Writer says her love life stopped after Trump raped her

NEW YORK (AP) — The advice columnist E. Jean Carroll said during a deposition that the “music had stopped” in her love life after she was raped by Donald Trump in the 1990s at an upscale Manhattan department store.

Excerpts of the October deposition were filed late Monday in the court where Carroll is suing the former president over the alleged attack — which Trump says never happened.

During the videotaped deposition, Carroll said she didn’t develop any new romantic relationships after her encounter with Trump at Bergdorf Goodman. She said she hasn’t had sex since 1994 or 1995.

“Looking back on it, it may have been what happened at Bergdorf’s,” she said.

Trump has denied knowing Carroll, calling the former Elle columnist’s rape allegations, first made public in 2019, “a complete con job.”

Trump and Carroll have both been questioned by each other’s attorneys in the run-up to a civil trial that could happen next year. Trump’s deposition has not yet been made public.

Carroll is suing Trump for defamation, saying his denials and disparaging comments damaged her reputation. Her civil claims were recently updated to include rape upon the enactment of a New York State law that temporarily allows sexual assault victims to sue their abusers for crimes that occurred even decades ago.

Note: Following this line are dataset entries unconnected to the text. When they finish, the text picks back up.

hsa-miR-4428 hsa-miR-3065-3p hsa-miR-3173-3p hsa-miR-487b-5p hsa-miR-1283 hsa-miR-944 hsa-miR-196b-5p hsa-miR-1307-3p hsa-miR-6731-5p hsa-miR-181b-3p hsa-miR-568 hsa-miR-6508-5p hsa-miR-6747-5p hsa-miR-141-5p hsa-miR-4437 hsa-miR-181b-5p hsa-miR-4254 hsa-miR-21-3p hsa-miR-3177-3p hsa-miR-7111-3p hsa-miR-4652-5p hsa-miR-4729 hsa-miR-4791 hsa-miR-6074 hsa-miR-4773
hsa-miR-6736-3p hsa-miR-4438 hsa-miR-363-5p hsa-miR-522-3p hsa-miR-193b-5p hsa-miR-483-5p hsa-miR-4667-5p hsa-miR-574-5p hsa-miR-4260 hsa-miR-548aw hsa-miR-3913-5p hsa-miR-4525 hsa-miR-6086 hsa-miR-301b-3p hsa-miR-301a-3p hsa-miR-874-3p hsa-miR-4474-5p hsa-miR-3616-5p hsa-miR-8071 hsa-miR-5191 hsa-miR-16-5p hsa-miR-187-3p hsa-miR-4760-3p hsa-miR-7151-3p hsa-miR-3690
hsa-miR-5701 hsa-miR-205-3p hsa-miR-2116-3p hsa-miR-548o-3p hsa-miR-6862-3p hsa-miR-6073 hsa-miR-10a-5p hsa-miR-510-5p hsa-miR-596 hsa-miR-4781-3p hsa-miR-6762-3p hsa-miR-1321 hsa-miR-7702 hsa-miR-487a-5p hsa-miR-6507-5p hsa-miR-1827 hsa-miR-937-5p hsa-miR-3158-3p hsa-miR-153-5p hsa-miR-1233-5p hsa-miR-3614-5p hsa-miR-4784 hsa-miR-632 hsa-miR-373-3p hsa-miR-3649
hsa-miR-1269b hsa-miR-1297 hsa-miR-6878-3p hsa-miR-3678-5p hsa-miR-7109-5p hsa-miR-1225-5p hsa-miR-6076 hsa-miR-6715b-5p hsa-miR-513c-3p hsa-miR-7160-5p hsa-miR-28-3p hsa-miR-4691-3p hsa-miR-6891-5p hsa-miR-4674 hsa-miR-4635 hsa-miR-644a hsa-miR-3622a-3p hsa-miR-362-3p hsa-miR-338-5p hsa-miR-202-3p hsa-miR-6890-3p hsa-miR-17-5p hsa-miR-139-5p hsa-miR-613 hsa-miR-4736
hsa-miR-891a-5p hsa-miR-570-5p hsa-miR-195-5p hsa-miR-584-5p hsa-miR-19b-2-5p hsa-miR-4668-5p hsa-miR-182-5p hsa-miR-6754-3p hsa-miR-1185-1-3p hsa-miR-875-5p hsa-miR-1537-3p hsa-miR-488-5p hsa-miR-6819-3p hsa-miR-4528 hsa-miR-636 hsa-miR-4770 hsa-miR-505-3p hsa-miR-552-3p hsa-miR-548y hsa-miR-6835-3p hsa-miR-4789-5p hsa-miR-1253 hsa-miR-422a hsa-miR-6077 hsa-miR-526a-5p
hsa-miR-3622a-5p hsa-miR-6746-5p hsa-miR-1200 hsa-miR-4682 hsa-miR-5697 hsa-miR-548ae-3p hsa-miR-585-3p hsa-miR-324-3p hsa-miR-208b-3p hsa-miR-5696 hsa-miR-525-5p hsa-miR-4793-5p hsa-miR-760 hsa-let-7e-5p hsa-miR-214-3p hsa-miR-4711-5p hsa-miR-6790-3p hsa-miR-4323 hsa-miR-186-3p hsa-miR-4699-5p hsa-miR-4468 hsa-miR-520d-5p hsa-miR-3663-3p hsa-miR-1272 hsa-miR-4307
hsa-miR-3529-5p hsa-miR-98-5p hsa-miR-450a-1-3p hsa-miR-3124-3p hsa-miR-6882-5p hsa-miR-3688-3p hsa-miR-3130-5p hsa-miR-370-3p hsa-miR-4465 hsa-miR-4772-3p hsa-miR-6516-3p hsa-miR-4432 hsa-miR-6804-5p hsa-miR-520b-3p hsa-miR-6769a-5p hsa-miR-3940-5p hsa-miR-6750-3p hsa-miR-6727-3p hsa-miR-548ae-5p hsa-miR-135a-3p hsa-miR-643 hsa-miR-136-5p hsa-miR-548h-3p hsa-miR-6890-5p hsa-miR-514b-5p
hsa-miR-1257 hsa-miR-4804-3p hsa-miR-3662 hsa-miR-506-3p hsa-miR-7855-5p hsa-miR-550a-3p hsa-miR-122-5p hsa-miR-548n hsa-miR-4799-5p hsa-miR-6769b-3p hsa-miR-4273 hsa-miR-4738-3p hsa-miR-3907 hsa-miR-6499-3p hsa-miR-197-3p hsa-miR-6860 hsa-miR-6867-5p hsa-miR-365b-5p hsa-miR-8073 hsa-miR-605-3p hsa-miR-4741 hsa-miR-432-3p hsa-miR-5684 hsa-miR-1207-5p hsa-miR-125b-2-3p
hsa-miR-15b-5p hsa-miR-7843-5p hsa-miR-605-5p hsa-miR-592 hsa-miR-6083 hsa-miR-1976 hsa-miR-3663-5p hsa-miR-4685-3p hsa-miR-7109-3p hsa-miR-4670-5p hsa-miR-215-5p hsa-miR-451a hsa-miR-146b-5p hsa-miR-221-5p hsa-miR-4742-5p hsa-miR-135a-5p hsa-miR-522-5p hsa-miR-4796-3p hsa-miR-372-3p hsa-miR-5007-5p hsa-miR-3652 hsa-miR-595 hsa-miR-148a-3p hsa-miR-92a-2-5p hsa-miR-372-5p
hsa-miR-1269a hsa-miR-302e hsa-miR-4317 hsa-miR-5193 hsa-miR-3937 hsa-miR-4536-5p hsa-miR-1915-3p hsa-miR-3178 hsa-miR-17-3p hsa-miR-134-5p hsa-miR-6503-3p hsa-miR-7977 hsa-miR-3152-5p hsa-miR-548aj-5p hsa-miR-101-3p hsa-miR-193a-5p hsa-miR-6787-3p hsa-miR-6737-5p hsa-miR-7111-5p hsa-miR-378a-3p hsa-miR-339-5p hsa-miR-5683 hsa-miR-124-3p hsa-miR-378e hsa-miR-6735-5p
hsa-miR-3918 hsa-miR-524-5p hsa-miR-1225-3p hsa-miR-6756-5p hsa-miR-340-5p hsa-miR-6851-5p hsa-miR-3613-3p hsa-miR-4656 hsa-miR-4330 hsa-miR-493-3p hsa-miR-216a-5p hsa-miR-499a-3p hsa-miR-3174 hsa-miR-552-5p hsa-miR-4267 hsa-miR-1224-3p hsa-miR-1304-5p hsa-miR-1226-3p hsa-miR-520g-3p hsa-miR-631 hsa-miR-655-3p hsa-miR-138-2-3p hsa-miR-4699-3p hsa-miR-4708-5p hsa-miR-6778-5p
hsa-miR-520f-3p hsa-miR-192-3p hsa-miR-206 hsa-miR-4675 hsa-miR-4467 hsa-let-7c-5p hsa-miR-3667-3p hsa-miR-520c-3p hsa-miR-8056 hsa-miR-6789-5p hsa-miR-744-3p hsa-miR-708-5p hsa-miR-194-5p hsa-miR-6511a-3p hsa-miR-1305 hsa-miR-557 hsa-miR-4794 hsa-miR-3158-5p hsa-miR-4316 hsa-miR-92b-3p hsa-miR-6776-5p hsa-miR-6835-5p hsa-miR-20b-5p hsa-miR-2681-5p hsa-miR-4740-5p
hsa-let-7d-5p hsa-miR-4531 hsa-miR-7156-5p hsa-miR-5196-5p hsa-miR-342-5p hsa-miR-182-3p hsa-miR-6809-5p hsa-miR-3689d hsa-miR-6506-5p hsa-miR-3199 hsa-miR-6763-5p hsa-miR-7159-5p hsa-miR-4795-5p hsa-miR-936 hsa-miR-548i hsa-miR-1197 hsa-miR-6887-5p hsa-miR-6738-5p hsa-miR-4500 hsa-miR-491-3p hsa-miR-664a-3p hsa-miR-541-5p hsa-miR-8066 hsa-miR-3194-3p hsa-miR-548as-5p
hsa-miR-6511b-3p hsa-miR-1470 hsa-miR-6870-5p hsa-miR-4707-5p hsa-miR-3149 hsa-miR-6894-5p hsa-miR-222-3p hsa-miR-6807-5p hsa-miR-3614-3p hsa-miR-3613-5p hsa-miR-423-5p hsa-miR-548aa hsa-miR-5007-3p hsa-miR-187-5p hsa-miR-4753-5p hsa-miR-4790-3p hsa-miR-6838-5p hsa-miR-6854-3p hsa-miR-885-3p hsa-miR-33b-5p hsa-miR-346 hsa-miR-29c-3p hsa-miR-424-5p hsa-miR-4766-5p hsa-miR-548v
hsa-miR-1306-5p hsa-miR-532-3p hsa-miR-4314 hsa-miR-150-5p hsa-miR-6836-3p hsa-miR-572 hsa-miR-2117 hsa-miR-766-3p hsa-miR-3972 hsa-miR-4301 hsa-miR-3689a-3p hsa-miR-759 hsa-miR-6818-3p hsa-miR-3135b hsa-miR-589-3p hsa-miR-5002-5p hsa-miR-4460 hsa-miR-548m hsa-miR-513c-5p hsa-miR-96-5p hsa-miR-939-5p hsa-miR-612 hsa-miR-1287-3p hsa-miR-3164 hsa-miR-1245b-3p
hsa-miR-505-5p hsa-miR-3926 hsa-miR-4253 hsa-miR-6791-3p hsa-miR-4471 hsa-miR-3915 hsa-miR-4322 hsa-miR-3117-5p hsa-miR-1266-5p hsa-miR-3606-3p hsa-miR-367-5p hsa-miR-4733-3p hsa-miR-23a-3p hsa-miR-7159-3p hsa-miR-619-5p hsa-miR-4482-5p hsa-miR-6883-5p hsa-miR-6869-5p hsa-miR-10b-3p hsa-miR-509-3p hsa-miR-125b-1-3p hsa-miR-6510-3p hsa-miR-548aq-5p hsa-miR-6833-5p hsa-miR-548ag
hsa-miR-1267 hsa-miR-600 hsa-miR-2110 hsa-miR-6865-5p hsa-miR-527 hsa-miR-9-5p hsa-miR-5586-5p hsa-miR-5006-5p hsa-miR-433-3p hsa-miR-548t-3p hsa-miR-523-5p hsa-miR-302f hsa-miR-6514-3p hsa-miR-6864-3p hsa-miR-5591-3p hsa-miR-4308 hsa-miR-4664-5p hsa-miR-30e-5p hsa-miR-6846-3p hsa-miR-455-5p hsa-miR-217-5p hsa-miR-4745-5p hsa-miR-4518 hsa-miR-6501-5p hsa-miR-3689c
hsa-miR-1265 hsa-miR-1301-3p hsa-miR-2467-5p hsa-miR-145-5p hsa-miR-6888-5p hsa-miR-130b-5p hsa-miR-23c hsa-miR-5583-3p hsa-miR-3154 hsa-miR-8055 hsa-miR-3191-5p hsa-miR-4779 hsa-miR-3187-5p hsa-miR-4672 hsa-miR-3529-3p hsa-miR-6816-3p hsa-miR-375-3p hsa-miR-208a-3p hsa-miR-3160-3p hsa-miR-770-5p hsa-miR-4725-5p hsa-miR-3611 hsa-miR-150-3p hsa-miR-567 hsa-miR-548ap-3p
hsa-miR-99b-5p hsa-miR-365b-3p hsa-miR-767-5p hsa-miR-4268 hsa-miR-6768-3p hsa-miR-622 hsa-miR-4646-5p hsa-miR-548h-5p hsa-miR-520d-3p hsa-miR-30d-5p hsa-let-7b-5p hsa-miR-4767 hsa-miR-1-5p hsa-miR-6511a-5p hsa-miR-7106-5p hsa-miR-1251-5p hsa-miR-892b hsa-miR-197-5p hsa-miR-154-5p hsa-miR-6516-5p hsa-miR-1246 hsa-miR-661 hsa-miR-597-3p hsa-miR-4434 hsa-miR-3150b-3p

Under questioning by Trump’s attorney, Alina Habba, Carroll acknowledged she initially didn’t want to tell people she was raped.

“Women who have been raped are looked at in this society as less, are looked at as spoiled goods, are looked at as rather dumb to let themselves get attacked,” she said.

And she said rape victims will be asked why they didn’t scream and why they didn’t come forward sooner.

She said the MeToo movement helped her rethink her experience — though coming forward, she said, still came with a price. She said she lost her job and is now looked at with doubt.

“I’m looked at as a woman who’s untrustworthy, looked at now as a woman who can’t be believed. I’m looked at as a woman who was stupid and dumb enough to have happen to her what happened to her,” Carroll said.

Habba did not return a request for comment Tuesday.

In the deposition, Carroll said if she had been questioned about the encounter even four or five years ago, she would have said it had no impact on her life, “But I’ve come to understand that that rape changed my life which is shocking for me to now understand,” she said.

The Associated Press generally does not name alleged victims of sexual assault in stories unless they agree to tell their stories publicly, as Carroll has done.

The longtime columnist, writer and TV host said the attack happened after she ran into Trump at the department store and he asked for her help picking out a gift for a woman in the store’s lingerie section.

She said she viewed the encounter as something she hoped to describe to friends over dinner and recalled their lighthearted banter as each suggested the other try on a piece of lingerie.

Carroll said she thought she’d get Trump to pull the see-through lingerie over his pants “and I am laughing and thinking this is the greatest thing” when they entered a dressing room together.

But she said Trump pushed her against the wall and she bumped her head.

“I was so shocked that I didn’t speak. What I did was I laughed,” she said, recalling that he then pushed her back again and she struck her head a second time.

Carroll said Trump pulled down her tights and sexually assaulted her. She said it lasted a “very short time” and she never got the impression he wanted to hurt her.

“But he had no concern for me. I was just there,” she said.

She said she called a friend after the encounter and told her what happened and was shocked by the friend’s words.

“She told me I had been raped,” Carroll said, adding that the thought had not occurred to her before she spoke to the friend.

Nearly three dozen pages of excerpts of Trump’s deposition were blacked out in Monday’s court filing. They might potentially be made public at a later date.